*About this exercise*: Copy each of the following entries back without change.
*** Material for this task ***
YLR294C, YLR297W, YHC1, ECM38, YLR302C, MET17, IMH1, YLR311C, MRPL15, SPH1, VPS65, PEX30, TMA10, REC102, MID2, RPS25B, YLR334C, VRP1, YLR338W, GAS2, YLR345W, YLR349W, LUG1, ATG33, VPS38,
DCR2, YLR365W, SSQ1, ARC18, PSY3, YLR379W, SMC6, REH1, STE23, CCW14, ART10, VPS33, BLS1, CTR3, PUN1, YLR415C, YLR416C, RPN13, ATG17, TDA5, MAG2, YLR428C, ATG23, ECM30, CAR2,
RPS1A, ECM7, YLR444C, NGK1, VMA6, HMG2, LEU3, GAB1, YLR460C, YLR463C, YLR465C, YRF1-4, YML133C, COS3, YML131W, ERO1, COX14, MSC1, PGA3, TUB3, YML122C, NDI1, NGL3, YML116W-A, ATR1,
CTK3, BUL2, COQ5, ZDS2, SEC65, MDM1, CAC2, TSL1, YML099W-A, ARG81, TAF13, RPM2, YML090W, YML089C, ALO1, YML082W, DUS1, CPR3, BET5, HMG1, DAK1, ITT1, ERV41, TEM1, MFT1,
NTE1, HUG1, CMP2, CYB2, SUR7, GAL80, RSE1, GSF2, YML047W-A, VPS71, YMD8, YML034C-A, RAD52, NDC1, RCF1, TSA1, PPZ1, TAF11, TRM9, UBX2, MIN4, YAP1, TRM12, GLO1, VRL1,
MIX17, MVP1, ADI1, CLU1, SOK2, FMS1, UBC7, MSS1, CSI1, PEX12, EIS1, YMR031W-A, ARP9, RCH1, IMP2, CCS1, SUB1, ARA2, MCM1, NUP116, YMR052C-A, STB2, FET3, SEN15, ARG7,
RIM9, AEP1, KAR5, UBX4, AVO2, NAT4, TVP18, ABF2, SDD2, RCO1, YMR075C-A, VPS20, ISF1, PDL32, VBA1, YTA12, YMR090W, AIP1, SNO1, SNZ1, MTG1, YMR099C, SRT1, LAF1, YMR103C,
PGM2, ILV2, HFD1, EUC1, MED11, ASI1, YMR119W-A, YMR122C, NCW1, STO1, REC114, ERG29, RIM11, YMR141C, NDE1, LDO16, NUP53, YMR155W, AIM36, CVM1, MSS11, ALD2, EAR1, DDR48, YMR173W-A,
PAI3, ECM5, MMT1, FPY1, CTL1, HSC82, GCV2, YMR193C-A, RPL36A, ICY1, YMR196W, VTI1, INP1, YMR206W, MGL2, EFR3, CEF1, MRPL44, ORA1, TAF7, PEP5, FUS2, BCH1, CUS1, COA6,
GAD1, GTO3, HOR7, MLO1, YMR254C, GFD1, PET111, ROY1, TIF11, TPS3, YMR262W, CUE1, YMR265C, PPA2, URA10, ZDS1, RCE1, BUL1, DSK2, FCP1, PRM15, CAT8, GPI12, AEP2, YKU70,
NGL2, TDA1, JNM1, YME2, UBP15, UPA2, GLC8, PRE5, YMR315W, YMR317W, ADH6, FET4, ERR3, YRF1-6, YNL338W, THI12, AAD14, RPD3, PFA3, YNL324W, LEM3, VNX1, ABH1, YNL319W, PFS2,
ATP11, SKP2, MRPS18, MON2, MSB3, CAF40, CUS2, YNL285W, WSC2, HCH1, ERG24, PRM1, MET2, YNL276C, GOR1, LYP1, YNL266W, IST1, YIF1, ATX1, DSL1, GIS2, TEX1, CWC25, SLA2,
ATG2, ZWF1, LAP3, SIN4, PDR16, SQS1, ATG4, MGS1, IES2, PEX17, RRG9, VID27, YNL208W, SPS19, NNR1, WHI3, YNL195C, YNL194C, YNL193W, CHS1, YNL190W, SWT21, YNL184C, TDA7, MDG1,
APC1, SKO1, BNI5, YNL165W, NSG2, CUZ1, PGA2, MFA2, NAM9, YNL134C, CPT1, NRK1, TEP1, FAR11, ESBP6, NMA111, TOM70, DCP2, YNL115C, RAS2, APP1, YNL092W, NST1, SAL1, SWS2,
FKH2, YNL067W-A, MTQ1, YNL058C, YNL057W, OCA2, POR1, MSG5, LAP2, YNL043C, BOP3, YNL040W, NCE103, SIW14, SAM50, HDA1, PBI2, YNL011C, ASI3, LST8, MRP7, CIT1, ATO2, VPS27, ATG3,
LRO1, CSE2, PHO91, YNR014W, ARE2, MRPL50, YNR025C, CPR8, ALG12, SSK2, PPG1, SOL1, EGO4, RSM19, ZRG17, YNR048W, BIO5, BIO3, MNT4, FRE4, YNR061C, YNR064C, YNR065C, YNR066C, YNR068C,
BSC5, PDR18, YNR071C, MAN2, COS10, YNR077C, YOL166C, BDS1, PAU20, YOL159C-A, CSS3, ENB1, IMA2, HXT11, HPF1, ZPS1, YOL153C, YOL150C, PEX11, PSF3, RIB4, YOL134C, GAS4, YOL131W, TRM13,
*** End of Material for this task ***
*Solution to this task*:
YLR294C, YLR297W, YHC1, ECM38, YLR302C, MET17, IMH1, YLR311C, MRPL15, SPH1, VPS65, PEX30, TMA10, REC102, MID2, RPS25B, YLR334C, VRP1, YLR338W, GAS2, YLR345W, YLR349W, LUG1, ATG33, VPS38,
DCR2, YLR365W, SSQ1, ARC18, PSY3, YLR379W, SMC6, REH1, STE23, CCW14, ART10, VPS33, BLS1, CTR3, PUN1, YLR415C, YLR416C, RPN13, ATG17, TDA5, MAG2, YLR428C, ATG23, ECM30, CAR2,
RPS1A, ECM7, YLR444C, NGK1, VMA6, HMG2, LEU3, GAB1, YLR460C, YLR463C, YLR465C, YRF1-4, YML133C, COS3, YML131W, ERO1, COX14, MSC1, PGA3, TUB3, YML122C, NDI1, NGL3, YML116W-A, ATR1,
CTK3, BUL2, COQ5, ZDS2, SEC65, MDM1, CAC2, TSL1, YML099W-A, ARG81, TAF13, RPM2, YML090W, YML089C, ALO1, YML082W, DUS1, CPR3, BET5, HMG1, DAK1, ITT1, ERV41, TEM1, MFT1,
NTE1, HUG1, CMP2, CYB2, SUR7, GAL80, RSE1, GSF2, YML047W-A, VPS71, YMD8, YML034C-A, RAD52, NDC1, RCF1, TSA1, PPZ1, TAF11, TRM9, UBX2, MIN4, YAP1, TRM12, GLO1, VRL1,
MIX17, MVP1, ADI1, CLU1, SOK2, FMS1, UBC7, MSS1, CSI1, PEX12, EIS1, YMR031W-A, ARP9, RCH1, IMP2, CCS1, SUB1, ARA2, MCM1, NUP116, YMR052C-A, STB2, FET3, SEN15, ARG7,
RIM9, AEP1, KAR5, UBX4, AVO2, NAT4, TVP18, ABF2, SDD2, RCO1, YMR075C-A, VPS20, ISF1, PDL32, VBA1, YTA12, YMR090W, AIP1, SNO1, SNZ1, MTG1, YMR099C, SRT1, LAF1, YMR103C,
PGM2, ILV2, HFD1, EUC1, MED11, ASI1, YMR119W-A, YMR122C, NCW1, STO1, REC114, ERG29, RIM11, YMR141C, NDE1, LDO16, NUP53, YMR155W, AIM36, CVM1, MSS11, ALD2, EAR1, DDR48, YMR173W-A,
PAI3, ECM5, MMT1, FPY1, CTL1, HSC82, GCV2, YMR193C-A, RPL36A, ICY1, YMR196W, VTI1, INP1, YMR206W, MGL2, EFR3, CEF1, MRPL44, ORA1, TAF7, PEP5, FUS2, BCH1, CUS1, COA6,
GAD1, GTO3, HOR7, MLO1, YMR254C, GFD1, PET111, ROY1, TIF11, TPS3, YMR262W, CUE1, YMR265C, PPA2, URA10, ZDS1, RCE1, BUL1, DSK2, FCP1, PRM15, CAT8, GPI12, AEP2, YKU70,
NGL2, TDA1, JNM1, YME2, UBP15, UPA2, GLC8, PRE5, YMR315W, YMR317W, ADH6, FET4, ERR3, YRF1-6, YNL338W, THI12, AAD14, RPD3, PFA3, YNL324W, LEM3, VNX1, ABH1, YNL319W, PFS2,
ATP11, SKP2, MRPS18, MON2, MSB3, CAF40, CUS2, YNL285W, WSC2, HCH1, ERG24, PRM1, MET2, YNL276C, GOR1, LYP1, YNL266W, IST1, YIF1, ATX1, DSL1, GIS2, TEX1, CWC25, SLA2,
ATG2, ZWF1, LAP3, SIN4, PDR16, SQS1, ATG4, MGS1, IES2, PEX17, RRG9, VID27, YNL208W, SPS19, NNR1, WHI3, YNL195C, YNL194C, YNL193W, CHS1, YNL190W, SWT21, YNL184C, TDA7, MDG1,
APC1, SKO1, BNI5, YNL165W, NSG2, CUZ1, PGA2, MFA2, NAM9, YNL134C, CPT1, NRK1, TEP1, FAR11, ESBP6, NMA111, TOM70, DCP2, YNL115C, RAS2, APP1, YNL092W, NST1, SAL1, SWS2,
FKH2, YNL067W-A, MTQ1, YNL058C, YNL057W, OCA2, POR1, MSG5, LAP2, YNL043C, BOP3, YNL040W, NCE103, SIW14, SAM50, HDA1, PBI2, YNL011C, ASI3, LST8, MRP7, CIT1, ATO2, VPS27, ATG3,
LRO1, CSE2, PHO91, YNR014W, ARE2, MRPL50, YNR025C, CPR8, ALG12, SSK2, PPG1, SOL1, EGO4, RSM19, ZRG17, YNR048W, BIO5, BIO3, MNT4, FRE4, YNR061C, YNR064C, YNR065C, YNR066C, YNR068C,
BSC5, PDR18, YNR071C, MAN2, COS10, YNR077C, YOL166C, BDS1, PAU20, YOL159C-A, CSS3, ENB1, IMA2, HXT11, HPF1, ZPS1, YOL153C, YOL150C, PEX11, PSF3, RIB4, YOL134C, GAS4, YOL131W, TRM13,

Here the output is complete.